◆ **Work to be completed**
Return the line containing "Binding of Guar Gums with Taurocholate" and every line after it through the end of the entries below, with no other lines.
Supplied data START
One subsystem of blankName (saracardoso/Metabolic_Models), a genome-scale metabolic model of Homo sapiens: 12 reactions.

reaction | equation | compartment | EC | gene rule | PMID
Binding of Betaglucans with Glycocholate | glycocholate + Beta-Glucans → Beta Glucan-Glycocholate Complex | extracellular | - | - | 19119839, 19337540, 17251929 Closed in the default model.
Binding of Betaglucans with Taurocholate | taurocholate + Beta-Glucans → Beta Glucan-Taurocholic Acid Complex | extracellular | - | - | 19119839, 19337540, 17251929 Closed in the default model.
Binding of Betaglucans with Taurodeoxycholate | Beta-Glucans + taurodeoxycholate → Beta Glucan-Taurodeoxycholic Acid Complex | extracellular | - | - | 19119839, 19337540, 17251929 Closed in the default model.
Binding of Guar Gums with Deoxyxholic Acid | 3alpha,12alpha-dihydroxy-5beta-cholanate + Gums → Guar Gum-Deoxyxholic Acid Complex | extracellular | - | - | 21611850, 7825524 Closed in the default model.
Binding of Guar Gums with Glycocholate | glycocholate + Gums → Guar Gum-Glycocholate Complex | extracellular | - | - | 21611850, 7825524 Closed in the default model.
Binding of Guar Gums with Taurocholate | taurocholate + Gums → Guar Gum-Taurocholic Acid Complex | extracellular | - | - | 21611850, 7825524 Closed in the default model.
Binding of Pectins with Deoxycholic Acid | H+ + 3alpha,12alpha-dihydroxy-5beta-cholanate + Pectin → Pectin-Deoxycholic Acid Complex | extracellular | - | - | 16925468, 12537466, 9808647 Closed in the default model.
Binding of Pectins with Glycocholate | glycocholate + H+ + Pectin → Pectin-Glycocholate Complex | extracellular | - | - | 16925468, 12537466, 9808647 Closed in the default model.
Binding of Pectins with Taurocholate | H+ + taurocholate + Pectin → Pectin-Taurocholic Acid Complex | extracellular | - | - | 16925468, 12537466, 9808647 Closed in the default model.
Binding of Psyllium with Glycocholate | glycocholate + Psyllium → Psillium-Glycocholic Acid Complex | extracellular | - | - | - Closed in the default model.
Binding of Psyllium with Taurocholate | taurocholate + Psyllium → Psyllium-Taurocholic Acid Complex | extracellular | - | - | - Closed in the default model.
Binding of Psyllium with Taurodeoxycholate | taurodeoxycholate + Psyllium → Psyllium-Taurodeoxycholic Acid Complex | extracellular | - | - | - Closed in the default model.

Subsystem: Dietary fiber binding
Supplied data END
◆ **Output of the exercise**
Binding of Guar Gums with Taurocholate | taurocholate + Gums → Guar Gum-Taurocholic Acid Complex | extracellular | - | - | 21611850, 7825524 Closed in the default model.
Binding of Pectins with Deoxycholic Acid | H+ + 3alpha,12alpha-dihydroxy-5beta-cholanate + Pectin → Pectin-Deoxycholic Acid Complex | extracellular | - | - | 16925468, 12537466, 9808647 Closed in the default model.
Binding of Pectins with Glycocholate | glycocholate + H+ + Pectin → Pectin-Glycocholate Complex | extracellular | - | - | 16925468, 12537466, 9808647 Closed in the default model.
Binding of Pectins with Taurocholate | H+ + taurocholate + Pectin → Pectin-Taurocholic Acid Complex | extracellular | - | - | 16925468, 12537466, 9808647 Closed in the default model.
Binding of Psyllium with Glycocholate | glycocholate + Psyllium → Psillium-Glycocholic Acid Complex | extracellular | - | - | - Closed in the default model.
Binding of Psyllium with Taurocholate | taurocholate + Psyllium → Psyllium-Taurocholic Acid Complex | extracellular | - | - | - Closed in the default model.
Binding of Psyllium with Taurodeoxycholate | taurodeoxycholate + Psyllium → Psyllium-Taurodeoxycholic Acid Complex | extracellular | - | - | - Closed in the default model.

Subsystem: Dietary fiber binding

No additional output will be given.